Every line in the records below that holds "Klebsiella" must be identified and copied.

(Source data)
⁂
Klebsiella pneumoniae Kp_Goe_71070

Carbohydrate-active enzymes of this genome, by CAZy family (locus or protein name [GenBank protein]).
Taxonomy ID: 573
Lineage: cellular organisms; Bacteria; Pseudomonadati; Pseudomonadota; Gammaproteobacteria; Enterobacterales; Enterobacteriaceae; Klebsiella; complex; Klebsiella pneumoniae
Glycoside Hydrolases (GH) in 69 proteins; GlycosylTransferases (GT) in 46 proteins; Polysaccharide Lyases (PL) in 1 proteins; Carbohydrate Esterases (CE) in 5 proteins; Carbohydrate-Binding Modules (CBM) in 13 proteins

GH1
  BB748_04485 [APM74499.1]
  BB748_05460 [APM74685.1]
  BB748_05370 [APM74668.1]
  BB748_18830 [APM77122.1]
  BB748_08785 [APM75286.1]
  BB748_07325 [APM75020.1]
  BB748_04030 [APM74412.1]
  BB748_12945 [APM76030.1]
GH2
  BB748_16120 [APM76618.1]
  BB748_14845 (LacZ) [APM76383.1]
GH3
  BB748_08825 [APM75293.1]
  BB748_17250 [APM76833.1]
GH4
  BB748_16190 [APM76632.1]
  BB748_25190 [APM79079.1]
  BB748_14400 [APM76299.1]
  BB748_26020 [APM78410.1]
  BB748_00110 [APM73686.1]
  BB748_00495 [APM73760.1]
  BB748_16565 [APM76703.1]
GH5+CBM35
  BB748_05365 [APM74667.1]
GH8
  BB748_01180 [APM73883.1]
  BB748_01220 [APM73890.1]
GH13
  BB748_25180 [APM78258.1]
  BB748_10165 [APM75531.1]
  BB748_13630 [APM76159.1]
GH18
  BB748_16750 [APM76738.1]
GH19
  BB748_07260 [APM75007.1]
GH23
  BB748_06605 [APM74888.1]
  BB748_24085 [APM79069.1]
  BB748_03755 [APM74359.1]
  BB748_11065 (EmtA) [APM75696.1]
  BB748_26365 [APM78476.1]
GH23+CBM50+CBM50
  BB748_22845 [APM77842.1]
GH24
  BB748_19305 [APM77212.1]
  BB748_21205 [APM79038.1]
  BB748_10355 [APM75565.1]
  BB748_06160 [APM74810.1]
GH31
  BB748_00485 [APM73758.1]
  BB748_18805 [APM77117.1]
GH32
  BB748_20860 [APM77483.1]
  BB748_04425 [APM78884.1]
GH33
  BB748_14725 [APM76361.1]
GH36
  BB748_27965 [APM78761.1]
GH37
  BB748_11075 [APM75698.1]
  BB748_01290 [APM73904.1]
GH42
  BB748_25440 [APM78306.1]
  BB748_21710 [APM77633.1]
GH43
  BB748_23445 [APM77947.1]
GH43+CBM91
  BB748_03655 [APM74342.1]
  BB748_24800 [APM78193.1]
GH53
  BB748_21715 [APM77634.1]
GH77
  BB748_01720 [APM73985.1]
GH78
  BB748_13345 [APM76105.1]
GH102
  BB748_04855 [APM74570.1]
GH103
  BB748_05550 [APM74703.1]
GH104
  BB748_26585 [APM78519.1]
GH105
  BB748_10555 [APM75602.1]
GH108
  BB748_09925 [APM75485.1]
GH186
  BB748_17470 (MdoG) [APM76877.1]
  BB748_13035 (MdoD) [APM76048.1]
GHnc
  BB748_00930 [APM73837.1]
  BB748_09685 [APM75443.1]
  BB748_15975 (fragment) [APM76590.1]
  BB748_17295 [APM76842.1]
GT2
  BB748_01405 [APM73925.1]
  BB748_00725 [APM73799.1]
  BB748_09165 [APM78924.1]
  BB748_17465 [APM76876.1]
  BB748_09235 [APM75366.1]
  BB748_09245 [APM75368.1]
  BB748_16090 [APM76612.1]
  BB748_00800 [APM73814.1]
  BB748_00735 [APM73801.1]
  BB748_01210 (BcsA) [APM73889.1]
  BB748_01160 [APM73879.1]
  BB748_25960 [APM78399.1]
GT4
  BB748_00745 [APM73803.1]
  BB748_09155 [APM75352.1]
  BB748_00740 [APM73802.1]
  BB748_09240 [APM75367.1]
  BB748_09150 [APM75351.1]
GT4+GT2
  BB748_24820 [APM78196.1]
GT5
  BB748_01675 [APM73976.1]
GT9
  BB748_16850 [APM76758.1]
  BB748_00750 [APM73804.1]
  BB748_00760 [APM73806.1]
  BB748_00780 [APM73810.1]
  BB748_00775 [APM73809.1]
GT19
  BB748_23000 [APM77866.1]
GT20
  BB748_10540 [APM75599.1]
GT26
  BB748_27470 [APM78672.1]
GT28
  BB748_23550 [APM77968.1]
GT30
  BB748_00730 [APM73800.1]
GT35
  BB748_01680 [APM73977.1]
  BB748_17825 [APM76944.1]
  BB748_01715 [APM73984.1]
GT51
  BB748_02585 [APM74146.1]
  BB748_23160 [APM77896.1]
  BB748_01820 [APM74003.1]
  BB748_06775 [APM74920.1]
GT56
  BB748_27480 [APM78674.1]
GT73
  BB748_00770 [APM73808.1]
GT83
  BB748_01420 [APM73928.1]
GT111+GT8
  BB748_09225 [APM75364.1]
GT119
  BB748_23555 [APM77969.1]
  BB748_20005 [APM77325.1]
GT120
  BB748_27475 [APM78673.1]
GT121
  BB748_00765 [APM73807.1]
PL22
  BB748_04390 [APM74481.1]
CE4
  BB748_13925 [APM76213.1]
CE4+GH153
  BB748_25955 (PgaB) [APM79088.1]
CE8
  BB748_19170 [APM77186.1]
CE9
  BB748_19835 [APM77299.1]
CE11
  BB748_23520 [APM77962.1]
CBM34+GH13
  BB748_22165 [APM77720.1]
CBM41+CBM48+GH13
  BB748_23185 [APM77900.1]
CBM48+GH13
  BB748_01665 [APM73974.1]
CBM50
  BB748_14195 [APM76261.1]
  BB748_10645 [APM75620.1]
  BB748_04120 [APM74430.1]
  BB748_05190 (NlpD) [APM74633.1]
CBM50+GH23
  BB748_11275 [APM75733.1]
⁂
(Solved problem)
Klebsiella pneumoniae Kp_Goe_71070
Lineage: cellular organisms; Bacteria; Pseudomonadati; Pseudomonadota; Gammaproteobacteria; Enterobacterales; Enterobacteriaceae; Klebsiella; complex; Klebsiella pneumoniae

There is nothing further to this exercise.